The book was a thinly veiled chronicle of the young Bukowski’s meandering, odd-jobbing, boozing and womanizing while trying to become a writer during World War II.

Crudely updated to modern times, the movie stars Matt Dillon as Bukowski’s alter-ego, Henry Chinaski, who would rather hold a drink than a job and dashes off his scribbled short stories to magazine editors in between binging and sleeping around.

That’s pretty much the whole movie. Chinaski finds work, gets bored or angry or thirsty, and wanders off. Sometimes to a bar. Sometimes to the racetrack. Sometimes he gets fired the first day on the job. Sometimes he lasts a month or two.

He wanders from woman to woman, mainly the clingy Jan (Lili Taylor, who looks so grubby and trashy in some scenes she’s downright vulgar). Chinaski also hooks up with a mildly higher-class breed of tramp, Laura (Marisa Tomei).

Hamer, co-writing the screenplay with Jim Stark, weaves in voice-overs of Dillon reading bits and pieces of Bukowski’s lyrical street-wise insights from various books, those sequences providing the movie’s few highlights.

The rough-edged humor and whimsy of Bukowski’s writing is largely lacking, a surprise given the fanciful tone of Hamer’s 2004 comic gem “Kitchen Stories.”

The performances fit the dreary tone, Dillon suitably bellicose or offensive or, at Chinaski’s best, merely disagreeable. Tomei flits in and out of “Factotum” so quickly she has little chance to put much of a face on Laura, but Taylor really hurls herself into Jan, and while it’s some fine acting, it’s unpleasant in the way watching a drunken bimbo pleading for another drink would be unpleasant in real life.
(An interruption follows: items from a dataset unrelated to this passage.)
negative regulation of reproductive process (GO:2000242)
Drosophila melanogaster, FlyEnrichr library GO Biological Process GeneRIF Predicted zscore

Set type: genes predicted for the term from their co-expression with genes already linked to it

Genes (105):
S sano 18w Dll trn Toll-7 klar nkd Sxl rols dlp EcR Egfr Psi Cirl Tnks Blimp-1 gukh ft wg ec salr hbs tara Cip4
Tollo fj mirr B-H1 Cad96Ca Cad99C dally heph hh ths ewg Nf1 rg fz2 Lrt ci ihog scrib ab wit dlg1 wnd emc fw noc
hid crb shf jvl ed sas pk Wnt5 kkv Dad ds sdk Sema2b ara sinu grn hth ogre jing knk AGO1 N Gli vari bowl
elB numb Nrx-IV pyd dve tkv so Ptp10D uif mid Nrg Dlish Inx2 eyg grh en vvl fng Ser Fas3 Inx3 stan esn Pcf11 PlexB
shg salm PKD drl Dys
Organism: Mus musculus
Source: SMPDB, Enrichment Map gene sets
Note: members projected from human orthologs

Genes (8):
Gnaq Gnb1 Gng2 Hrh1 Itpr1 Nfkb1 Plcb1 Prkcb

Pathway: Fexofenadine H1-Antihistamine Action
Identifier: SMP0060218
NCI H226
Homo sapiens, Harmonizome dataset BioGPS Cell Line Gene Expression Profiles

Set type: cell line
Association: gene-cell line associations by differential expression of gene across cell lines
Measurement: gene expression by microarray

High expression (888):
TNFSF18, TMEM40, PLCH2, FGD6, NFASC, IFI27, KLK15, NPPB, PDE1C, BNC1, PSG2, CERNA1, ARHGEF28, SLC12A8, PDCD1LG2, MIR622, SLC16A2, STXBP6, LALBA, SCN9A, PLA2G4C, DUOX1, MYOT, PSG5, ATP6V0E1,
TDP2, AP4S1, SAMD9, ZNF137P, ITSN1, NAV3, MX2, SNIP1, LTBP2, ANXA2P3, NFYB, GRM3, HEBP1, FKRP, UBTD1, ZG16, SP100, DRAM1, TMOD3, C2CD3, FADS3, ANXA2P1, H4C5, PSMA4, TNPO1,
PIGB, TWF1, SOD2, AFF1, CASP3, IFI35, NCKAP1, CFB, LHFPL2, HYI, CCL5, CCDC85C, PSG6, PSG7, HERC6, XAF1, C1S, PSG1, PSG3, DSC3, SLC15A3, CELA2A, GJA3, OAS2, OPRL1,
OLFML1, BDKRB1, IL6, CD40LG, KCND3, DUSP3, PIP4K2C, REG1CP, MAPK4, TRAPPC3, TBK1, DYNC1H1, ATP13A3, HSPB8, TXN, LOC79999, HACD1, IFI44, SRGAP2, ZMYM6, CLXN, LIMA1, TBC1D2B, EFNA2, BMP10,
RIT2, CPA4, EFEMP1, SQSTM1, MACF1, SLC25A30, CDK7, CDC40, TOGARAM1, IL21, PARP12, GCLM, RPS27L, PHTF2, LARP4, IFIT1, UAP1, CDK5RAP2, AVPR1A, GPR75, RNLS, IL6ST, ERC1, MATN2, SULT1A1,
TP53I3, NTRK1, DNMT3L, SLC22A4, AKR1C4, AGBL2, CRYGA, YAF2, HCCS, LIMCH1, CADM3, CDKL1, KRT33A, HTN3, MARCHF3, RTP4, PSG9, NGF, PSG4, CYP2B7P, MX1, ZNF671, ZFY, SLIT3, HAO2,
PAPPA, KRT34, FBXL8, QPCTL, IL18BP, F2RL3, ANKS1B, VRTN, GPR17, GADD45A, NOX3, DUSP14, IGLV4-60, PRPS1L1, MYH11, BMP8A, NMUR1, TXNRD1, KIAA0319, ANXA2P2, CD36, DNAJB4, KRT85, TREX1, ISCA1,
DAGLA, PRKACB, PSMA2, SNX24, AKAP4, TAP1, ADAM17, ANKRD34C, PAWR, RRAS2, TRMO, TRPV1, LRRC8D, C1QB, PLOD2, GNB3, SPATS2, SERPINA7, FLT3LG, CAPN11, FGF8, PKP4, FHL5, DERL2, TMEM43,
HRC, OAS3, KLF1, FRMPD4, SPATA31F2P, INSRR, CUL4B, LBX1, LMAN1L, PTGDR, PCDH11X, PPME1, MRPS15, GAS6, RAB40AL, RAB3GAP1, IFIT2, EIF3J, LRRK1, RSAD2, AP4E1, CD93, TRIM58, CDH4, ZSCAN31,
ZNF702P, SLFN12, ECM2, IFIT3, GZMH, HOXA2, DTNB, AFP, BTNL2, IL7R, NKX6-1, NRXN3, MRPL41, C1R, PRRG3, KCNE5, IL17B, FBN2, EPX, SLC9A7, KLRD1, GRIK3, PRDM14, ICE2, KIAA1661,
PSD, MBNL2, SLITRK3, ACKR3, HAO1, CALB2, LY9, OR2J3, TNFAIP1, CHRNB4, ACKR1, STAM, NEUROG1, HCG26, DST, TMEM9B, FGD2, ADH1A, ZNF510, TRIM16, AMPD1, CCDC57, PPIEL, ADAM2, RAB40A,
TNFSF14, KIR2DS2, FZD2, MIR22HG, SETD2, ADAMDEC1, SPATA6L, CIDEA, H2AC16, MUSK, OR12D2, MPZL1, DDX4, CERS4, PITX3, OR2B2, ATG13, TNNI3K, EIF2AK2, ZMYM4, TXNDC9, FGF3, CD160, IMP3, TMEM14B,
TTC1, GPR25, CDC42EP2, ZHX3, CASP4, KIR2DS4, SLC4A10, AGFG1, ANKRD26, DDX47, GHSR, PAPSS2, LYRM2, UBE2L6, RPL23AP53, PPP1R17, CLIP1, KIAA0087, CAP2, GSTT4, ZP2, NKX2-8, MIR600HG, PPIF, TOR1A,
DDR2, IQGAP1, TAX1BP1, GPR132, USP8, ACSBG1, ZNF480, MAFK, VTN, REC8, KRT7, KIR2DS5, ALDH1A2, H2BC4, WNT5B, ZFPM2, IFI44L, LCAT, GUCA1B, RWDD2A, SLC12A3, ADPRM, TTN, DOCK10, CMA1,
SLC6A20, EMC3, CPB1, PRDM12, CLN5, GRIA4, WWC1, KRT4, GKN1, IKZF4, DUSP1, INSL3, AEN, SEC14L5, CINP, IGSF6, CLEC1B, STX8, DLG1, SENP7, PAGE4, MEAF6, SPRR2C, SP110, TRAF3,
KRT8P12, KIR3DL3, OPRD1, HGC6.3, IRF9, DHX29, GSG1, ENTPD2, OXTR, TREH, IFNA7, AZI2, PLA2G2F, KRTAP5-9, ANGPTL3, TCP10L3, SLC28A1, H4C1, KCNJ14, NFE2L3, FCGR1A, SFTPD, LUZP1, SYNRG, PSORS1C1,
NR1I3, DEFA6, FAM204A, MTMR10, DNAH2, IL2RA, STAT1, MUC7, FCAR, MMP27, FGF20, DAZAP2, NUP42, ASAP2, IFIH1, PALS2, LINC00588, CDKN2B, NPY2R, PSME2, HS3ST3B1, DISC1, APPBP2, PNLIPRP1, ATP4B,
CD80, ZDHHC8BP, SCT, TUBB1, PLEKHA8P1, LOX, PRNP, NGB, ROR1, OAS1, EBI3, SP140L, SLCO2A1, PDE7B, KRT6B, STAT2, TRIM14, TUBB6, HPN, VDR, CSH2, SYN3, KIF17, IL3, CDK4,
ST18, SLC38A6, IFNA2, AFAP1, GYS2, UPK1B, TFAP2B, F7, XPOT, TRIP4, UPB1, SERPINB3, CSH1, IL33R, GPC1, QSOX1, LILRB5, IFIT5, AP3B1, KIAA1614, PSME1, MS4A4A, PRMT8, DCUN1D1, RAI14,
FAM174C, S100A7, TUT7, TTC22, CABP1, TPRA1, CLEC4A, CACNA1D, ZNF493, KRT35, CYP2F1, FGF23, KIAA0319L, ATP12A, H2AC4, GRP, USH2A, PMS2P4, TIGAR, FKBP15, ANO3, PTPN1, LAMC1, H1-5, ZNF81,
PRKCE, OR3A1, TUBA8, MUC16, CSN3, S100A5, ALPG, ERMAP, ANKFY1, STAB1, ZNF274, CYP4A22, CEACAM4, PSMB9, ELSPBP1, TMOD2, PHF10, GPR37L1, C9, ITGAX, NRTN, NEUROG2, OSER1, ZNF460, TNNI2,
ZNF41, HAND2, SMIM7, LOC100507424, ADAM10, INHBA, GAPDHS, ZNF219, PRKN, CYP17A1, WDR44, ZNF362, LOC440792, SERPINE1, TFG, CACNA1G, PTPRM, LNPEP, ZNF280D, WNT5A, ZPR1P1, LAMA4, IL1B, CRABP1, PDPN,
CD3D, PPIAL4A, PKP2, TPM1, IRF7, LLPH, COPS2, ANP32CP, CDKN2A-AS1, ITGA2B, GP5, ZBTB7C, GDAP1L1, ABL2, IL9, CCL2, CYSLTR1, TTYH1, TINF2, MC2R, CYP46A1, COBLL1, RFX7, MAP3K20, ADH1B,
CSHL1, C1GALT1C1, CRYBA4, CPPED1, MYH13, IRS4, ATG7, OR3A2, CCT2, OTOF, TRPM3, LIG4, LOC1720, METTL5, RRAGC, RAB32, DDIT3, GABARAPL1, DDAH1, CCL1, S100G, SLC17A2, WT1, GPR88, TNP2,
EDDM3B, LAIR2, GTF2H1, NPY5R, FPR2, ZNF132, EBNA1BP2, SHBG, PIK3R5, COL4A1, NOTCH2NLA, RUFY1, BPY2, CX3CR1, IKBKE, HPS5, PEX12, RASAL2, PLA2G1B, HTR3A, ATP10D, PCDHGA11, ZNF544, ASMT, ZNF415,
PTPRS, SNX3, IGH, DKFZP434C153, PRKAG1, ITGAM, NPC2, PSMB1, H2BC14, WDR73, SLC7A11, FOXD3, GBX1, RIMS1, BMP8B, OR10H2, LILRA3, TAB2, TAS2R7, HTR7, PRAMEF11, NEK7, SPRR1B, CASS4, IL18RAP,
NAT8, LOC100506571, SHANK1, FXYD7, SEC62, P2RY13, DPYS, KCNV2, CDYL, SAMD14, IAPP, PFDN5, TRIM25, ECHDC1, ZIC3, CLIP4, TTTY15, BPESC1, HRK, ZNF135, RAB9BP1, SMPD3, ELAVL4, LTC4S, ATP2B3,
APOBEC1, MYOD1, SPINT3, ADRA2B, NOP14-AS1, KCNA10, SPRYD7, SIRT7, LGI1, SNAP91, SLC2A6, PRG3, MGC4859, TCF21, PCMT1, RXYLT1, RNF17, GDF5, WSCD1, SLIT1, DIO2, TENM4, FSTL3, PLCH1, BICDL1,
TNIP3, TRIM22, CTAGE11P, CYBRD1, KLKB1, LRRC19, IGFBP6, TACR1, PKDREJ, KLHL28, GBE1, BMP3, LOC100507630, CADM4, FLJ13224, BTRC, ADAM7, CNTN2, KIF18A, PARP6, TGM4, CSNK1G1, KRT37, OR10C1, YIPF5,
ETV7, BFSP2, PLSCR2, SMURF2, ZNF350, KSR1, BTD, RHEB, SLC12A1, PRO2012, TLE4, ABAT, RYR3, TAAR2, NCOA4, MED31, CYP21A2, KCNIP2, CRNN, HDC, MAG, DGCR6L, IGLV6-57, CRYBG2, IL15RA,
RFPL3S, ADPGK, PROC, ARL8B, DAAM1, TBC1D9B, CD28, NPPC, ODAM, CCDC40, INS, CNOT2, PCDH8, AVPR2, LIPF, C8orf44, STK10, XCR1, PI4K2A, IL2, TDRD1, PANX1, USP15, CYTH3, ACSM1,
VWA7, SDK2, TSSK1B, ELOVL1, SYNC, ECI2, ZNF304, DLX5, SRPK3, MMP20, GNPDA1, GRIK1, LANCL2, GK2, TRIM8, P2RY14, FOLH1B, ROS1, FHL2, CCAR2, PPCS, ANXA2, MYOM1, OPRM1, OR2F2,
BCL2L10, AQP5, IL36R, MARCO, AMOT, LINC00597, CCL13, CYP2R1, GFPT2, KRT16, SLAMF8, DSG3, TPH1, TNFSF15, PRPS1, CXCR6, KANSL2, EVI5, IMPG1, HEXB, ANOS1, RUNDC3A, TSPO2, DPP8, TPBG,
ETV3, CLCA4, SLC25A44, CXCL9, C2orf42, RGS9, PRM2, ORMDL2, DDX10, MTUS2, PAX1, CD1D, CFAP45, DNAI7, MTMR7, RGS11, FTL, RIGI, SOX3, TRDN, CTNNA2, LIPA, TLR2, FLNB, POM121L2,
SQOR, TBC1D2, ZNF778, ADM, OR2J2, CLIC3, PIEZO2, CD248, CHI3L2, CTIF, LRRFIP2, DSPP, SLC25A24, GATA2, GHRH, FABP3, CMKLR1, IGKV1-5, HEG1, NELL1, MPZ, ZNF35, PACRG, TEX14, SBSPON,
ZNF440, H2BC3, PENK, DHX58, DNAJC1, DNAJB12, SLC35E3, CD3E, ONECUT1, NKG7, MICA, WNT2B, FCER2

Low expression (493):
NPRL2, SUPT3H, DNM2, HOOK2, PAPSS1, GRPR, BAP1, RNASEH2A, ZNF184, PTCH2, CENPB, BDH2, SUSD4, MGRN1, PRCP, MICU1, STOML2, PARK7, HACL2, MAPRE2, KDM1A, NTAN1, PGAP6, ACD, NELFCD,
XRCC5, MMD, IER2, DUS2, FKBP1A, CKLF, KHDRBS1, SPRING1, DCP1A, SF3A2, ADD3, CDIPT, R3HCC1, TNPO2, NCBP3, STIM1, PPP1R8, PAGR1, IARS2, TMX4, TECR, SPG7, RAB17, FH, CRYZ,
PHACTR4, APBB1, MDC1, MTR, GMDS, TYRO3, CTDSP1, ZBED4, RBBP8, HDHD5, DHX15, FTO, RFNG, GSPT1, COG4, SH3BGRL, SMARCAL1, DHPS, TERF1, GREB1L, HIRIP3, CCNI, ZDHHC18, FYCO1, RPAP1,
DARS1, RBPJ, TAF12, USP7, GUK1, ALDH7A1, PKN1, STAU2, CDC25B, ELF2, SRP9, PRDX2, INTS7, SLC35E2B, TOMM20, PPP1R12B, AP4M1, DNAJC16, TAC3, CHGA, AGPAT5, TAFAZZIN, ATP6V0C, HSD17B11, NT5DC2,
FAM162A, SRSF8, FHOD1, MTHFSD, CARM1, FHL3, PHF8, RHBDF1, KIFAP3, GSTM2, PAFAH1B3, UBE4B, IFT52, CYP27B1, FBXO42, PHKA1, PHEX, AP1G1, PTMA, CHCHD7, NSL1, PTPN18, SEMA4A, KDELR1, IDH3B,
EDC4, USP48, CLCN3, TM4SF5, NUDT4, LARP7, SPHK2, IL1RAPL2, ARSA, DHX38, MXI1, CPNE3, WDR59, ACAA2, TYK2, CHEK2, MFN2, RBL2, DEFB4A, AIF1, RPS2, NUP50, SCAMP5, NAT1, RFC3,
RNPS1, AGPAT1, ZNF266, NAGA, CPSF1, INAVA, LZTFL1, FUCA1, CBX4, CBFB, SMARCA5, TMEM39B, GM2A, RERE, GPR15, PAN2, PPP1R14D, GPR12, HIRA, RFWD3, PBRM1, HDAC1, KCTD3, CD2BP2, PCIF1,
FKBP14, GDPD3, DIO3, TMPRSS11D, MTFR1, RAB36, TBC1D1, ADM2, SLC35H1, CA5A, AK1, EXTL2, STX10, CALR, TBC1D17, ARMH3, PC, CTCF, RNF187, TBC1D31, OR10H3, TSPAN13, ERI3, ZMAT4, GJB4,
CLDN15, TNIP2, COX17, EFR3B, PRKCSH, EFNA3, IPO13, CATSPERZ, PKD1P1, PTPRA, AVPR1B, AFF4, SPTA1, IQSEC1, LARS2, GNE, HIC2, UCKL1, TMEM39A, GAK, POGLUT1, NDUFS1, CDK11A, CFDP1, ZXDC,
SREBF2, POLR3D, NLK, ODF2, GNAI2, RNF40, LEPROTL1, NOC2L, SLC6A12, FAM86B1, STUB1, BPNT2, GAR1, GNPAT, FAM193A, ARF1, LCMT1, PMPCA, IL19, MAZ, GTF3C1, SPMAP2, MST1, BABAM2, ILF3,
GLYR1, GMCL1, EXTL3, SMYD2, WDR12, GTF3A, PAICS, GET1, GABARAPL2, KCNMB4, EIF3D, ACOT7, PILRB, DENND4B, PARN, MRPL2, YTHDF2, PANK4, PARP1, PEF1, BRD7, GNAS, CSNK2A1, ANGEL2, RPUSD2,
FOSB, LOC399491, EMC8, PLA2G12A, KCNH4, SF3B3, CNOT9, THAP11, KARS1, DFFA, HLTF, LOC155060, GGH, TUFM, FOXK2, QTRT1, LANCL1, SRSF10, MED28, TBC1D10B, SNRPD1, MYOZ1, CRTC1, ESS2, NDUFA6,
ZC4H2, SGTA, IGLV2-23, H1-10, GPRIN2, NIF3L1, LCP1, HSBP1, LARP1, PI4KA, ZBTB5, C22orf46P, ADAT1, WDR26, COX4I1, PRKD3, XPO7, ANKRD17, ZCCHC14, ARID1A, GATB, GLG1, SPCS1, NOL9, FEV,
CTLA4, FOS, RNF4, AKAP8, KLK10, EML4, DPM3, WASF2, MAN1C1, UBAP2L, RPL13, KNOP1, MEGF9, TARS2, NELFA, HAUS3, RAB4A, PRPSAP1, EXOSC5, DVL1, CISH, C1orf54, CAPN5, TMEM14A, AIP,
POGLUT2, NDUFB4, HNRNPR, TMEM8B, PRL, RPS20, TRIM15, IFT81, ARID4B, PSRC1, SNTA1, KLRK1, NNT, SIGMAR1, UBE2I, GPSM3, KCNMB1, OGFOD1, ZBTB35, ARHGEF16, FBXO7, RPL22, ZNHIT2, ALOX15B, AGTPBP1,
ANG, PLA2G6, CIAPIN1, MARCKSL1, TRA2B, PIH1D1, CCP110, XPNPEP2, ATF6B, ZNF593, GNB1, MARCHF2, RPA2, ECSIT, CHD4, CENPS, PLA2G2D, PLOD1, FOXJ2, CNOT1, PIGV, SPAG16, SNRPB, HMGB1, ATP6V0E2,
E2F4, DCAF10, CASD1, SRRM2, TBL3, LYRM1, SHOX, TOPORS, ACSBG2, CHMP1A, GRAMD4, RPL13P5, CIAO2B, ACP6, SYT2, SMARCA4, YPEL1, SPSB3, AIDA, NAA80, MPHOSPH8, TFCP2L1, FAM153A, CNR2, MPST,
RAD23A, DMAC2, PDS5A, NCOA2, PPAT, GNB2, RALY, OVGP1, CASC3, SLC25A15, TG, SLC25A37, RHOT2, PMVK, EEF2KMT, MLEC, RBM42, SIRT1, KCTD5, SLC43A1, AUH, CDC37, AGAP1, UBE3A, MOSPD3,
CROCCP2, GNL3, PCBP1, BBLN, TTLL3, TOM1L2, IRGC, STEAP1, ATP5MC3, GRHL2, RIPK4, SPECC1L, FZD7, TRPM8, CHRM5, HCFC1R1, SYNGR3, BAG6, YWHAE, HNRNPH3, NUDT21, NFATC2IP, CAMK2N1, DNAJC15, DLST,
MYL6B, CHCHD2, SINHCAF, MSL1, ERO1A, CDK2AP2, TMEM187, CSRP2, RSAD1, LMNB1, AGPAT3, TSNAX, NUBP1, ECEL1, MCAT, PDXDC1, POLR3E, FAM89B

The bleak and ragged design, cinematography, clothing and makeup all carefully suit the mood, the filmmakers apparently aiming to show the unsightly and unromantic side of the artistic life.

Essentially, it’s 90 minutes of humans wallowing in filth, for instance, Chinaski and Jan taking turns jumping out of bed and running to the bathroom to retch and puke after a bender.

Do some people live this way? Sure. Do the rest of us want to watch them? Probably not.